ABSTRACT

There are over 3,000 jails in the United States, which are often used as de facto facilities for people with mental illness. Because jails offer little treatment programming and can, in many cases, be detrimental to mental health, a major question is what type of implementation processes can reduce the use of jails for people with mental illness. This chapter examines which implementation factors – and whether they focus on public safety, public health, or a hybrid approach – support policy reforms that affect the size and type of jail populations. In particular, this study focuses on understanding which type of implementation efforts yield impact on the size of the jail population and the number and types of programs for people with mental illness that exist in a jurisdiction. The study uses a sample of 130 Stepping Up jurisdictions and similar control counties (matched on sociodemographic characteristics and population size). Data come from an online survey and interviews with select counties.
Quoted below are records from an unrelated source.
Lysophospholipase L2 (2-acylglycerophosphoglycerol, n-C12:0) | 2-Acyl-sn-glycero-3-phosphoglycerol (n-C12:0) + H2O => laurate + Glycerophosphoglycerol + H+ | cytosol | 3.1.1.5 | ERR2221373.contigs.RAST.CDS.1250 or ERR2221373.contigs.RAST.CDS.3073 or ERR2221373.contigs.RAST.CDS.2861 | -
Lysophospholipase L2 (2-acylglycerophosphoglycerol, n-C14:0) | 2-Acyl-sn-glycero-3-phosphoglycerol (n-C14:0) + H2O => Glycerophosphoglycerol + H+ + tetradecanoate (n-C14:0) | cytosol | 3.1.1.5 | ERR2221373.contigs.RAST.CDS.1250 or ERR2221373.contigs.RAST.CDS.3073 or ERR2221373.contigs.RAST.CDS.2861 | -
Lysophospholipase L2 (2-acylglycerophosphoglycerol, n-C14:1) | 2-Acyl-sn-glycero-3-phosphoglycerol (n-C14:1) + H2O => Glycerophosphoglycerol + H+ + tetradecenoate (n-C14:1) | cytosol | 3.1.1.5 | ERR2221373.contigs.RAST.CDS.1250 or ERR2221373.contigs.RAST.CDS.3073 or ERR2221373.contigs.RAST.CDS.2861 | -
Lysophospholipase L2 (2-acylglycerophosphoglycerol, n-C16:0) | 2-Acyl-sn-glycero-3-phosphoglycerol (n-C16:0) + H2O => Glycerophosphoglycerol + H+ + Hexadecanoate (n-C16:0) | cytosol | 3.1.1.5 | ERR2221373.contigs.RAST.CDS.3073 or ERR2221373.contigs.RAST.CDS.2861 or ERR2221373.contigs.RAST.CDS.1250 | -
Lysophospholipase L2 (2-acylglycerophosphoglycerol, n-C16:1) | 2-Acyl-sn-glycero-3-phosphoglycerol (n-C16:1) + H2O => Glycerophosphoglycerol + H+ + Hexadecenoate (n-C16:1) | cytosol | 3.1.1.5 | ERR2221373.contigs.RAST.CDS.2861 or ERR2221373.contigs.RAST.CDS.3073 or ERR2221373.contigs.RAST.CDS.1250 | -
Lysophospholipase L2 (2-acylglycerophosphoglycerol, n-C18:0) | 2-Acyl-sn-glycero-3-phosphoglycerol (n-C18:0) + H2O => Glycerophosphoglycerol + H+ + octadecanoate (n-C18:0) | cytosol | 3.1.1.5 | ERR2221373.contigs.RAST.CDS.2861 or ERR2221373.contigs.RAST.CDS.3073 or ERR2221373.contigs.RAST.CDS.1250 | -
Lysophospholipase L2 (2-acylglycerophosphoglycerol, n-C18:1) | 2-Acyl-sn-glycero-3-phosphoglycerol (n-C18:1) + H2O => Glycerophosphoglycerol + H+ + octadecenoate (n-C18:1) | cytosol | 3.1.1.5 | ERR2221373.contigs.RAST.CDS.2861 or ERR2221373.contigs.RAST.CDS.3073 or ERR2221373.contigs.RAST.CDS.1250 | -
RAMP superfamily, and Response to virus: ACN98708.1 (Conserved hypothetical protein); ACN99398.1 (Conserved hypothetical protein); ACN99502.1 (Crispr-associated ramp protein, Cmr4 family); ACN98683.1 (Crispr-associated protein, Csx11 family); ACN99782.1 (Crispr-associated ramp protein)
RAMP superfamily, and HD domain: csm_1 (Crispr-associated protein, Csm1 family); ACN99707.1 (Conserved hypothetical protein); csm_2 (Crispr-associated ramp protein, Csm3 family); csm_3 (Crispr-associated ramp protein, Csm4 family); csm_4 (Crispr-associated ramp protein, Csm5 family)
ATP-dependent protein folding chaperone, and Chaperone DnaJ, C-terminal: grpE (Co-chaperone GrpE); ACN98784.1 (Chaperone protein DnaJ 1); dnaK (Chaperone protein DnaK); groL (Chaperonin GroL); groS (Chaperonin GroS)
Mixed, incl. Helix-hairpin-helix motif, and DNA alkylation: ACN99738.1 (Conserved hypothetical protein); ACN98934.1 (Hypothetical protein); ACN98361.1 (Hypothetical protein); ACN99725.1 (Retron EC67 DNA adenine methylase); ACN99652.1 (Endonuclease III)
Mixed, incl. Bifunctional nuclease domain, and TRAM domain: ACN98966.1 (Radical SAM enzyme, Cfr family); ACN98227.1 (Hypothetical protein); ACN99034.1 (Hypothetical protein); ACN99281.1 (Appr-1-p processing); ACN98714.1 (Conserved hypothetical protein); ACN99513.1 (Helicase); ACN98218.1 (Hypothetical protein); ACN99434.1 (Conserved hypothetical protein); rimO (Conserved hypothetical protein); ACN99321.1 (Hypothetical protein); ACN98389.1 (Hypothetical protein); miaB (tRNA-I(6)A37 thiotransferase enzyme MiaB); ACN98719.1 (Identified by match to protein family HMM PF02577)
Mixed, incl. Methyltransferase (Class A), and TRAM domain: ACN98966.1 (Radical SAM enzyme, Cfr family); ACN98227.1 (Hypothetical protein); ACN99434.1 (Conserved hypothetical protein); rimO (Conserved hypothetical protein); ACN99321.1 (Hypothetical protein)
Mixed, incl. Macro domain-like, and Bifunctional nuclease domain: ACN99034.1 (Hypothetical protein); ACN99281.1 (Appr-1-p processing); ACN98714.1 (Conserved hypothetical protein); ACN99513.1 (Helicase); ACN98218.1 (Hypothetical protein)
Mixed, incl. Calcineurin-like phosphoesterase, and Diguanylate cyclase activity: ACN98803.1 (Hypothetical protein); ACN98311.1 (Hypothetical protein); ACN99072.1 (Hypothetical protein); ACN98396.1 (Metallophosphoesterase); ACN99359.1 (Putative transposase); ACN98766.1 (Conserved hypothetical protein)
Mixed, incl. tRNA pseudouridine synthesis, and Bacterial nucleoid: truB (tRNA pseudouridine synthase B); ACN98265.1 (Conserved hypothetical protein); recR (Recombination protein RecR); ACN99203.1 (Putative Spc97); ksgA (Dimethyladenosine transferase); ACN98989.1 (YlxP); rbfA (Ribosome-binding factor A); ACN99312.1 (Putative membrane protein); truA (tRNA pseudouridine synthase A); era (GTP-binding protein Era); mgtE (Magnesium transporter)
Mixed, incl. Bacterial nucleoid, and Maturation of SSU-rRNA: truB (tRNA pseudouridine synthase B); ACN98265.1 (Conserved hypothetical protein); recR (Recombination protein RecR); ACN99203.1 (Putative Spc97); ACN98989.1 (YlxP); rbfA (Ribosome-binding factor A)
Mixed, incl. Magnesium ion transport, and K Homology domain, type 2: ksgA (Dimethyladenosine transferase); ACN99312.1 (Putative membrane protein); truA (tRNA pseudouridine synthase A); era (GTP-binding protein Era); mgtE (Magnesium transporter)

The implementation factors identified with exploratory factor analysis techniques are: (1) relationship building with other agencies in the county and/or state, (2) infrastructure development related to data driven (3) quality programming, and (4) capacity building. Multilevel models provide understanding as to which implementation factors affect policy reform efforts focusing on local jails. This study illustrates the impact of varied approaches to reform depending on the size of the jurisdiction, size of the jail, orientation of reform, and the resources allocated. Lessons learned from different approaches to reform emphasize clarifying how a safety-health approach can affect how the jail can best serve their community.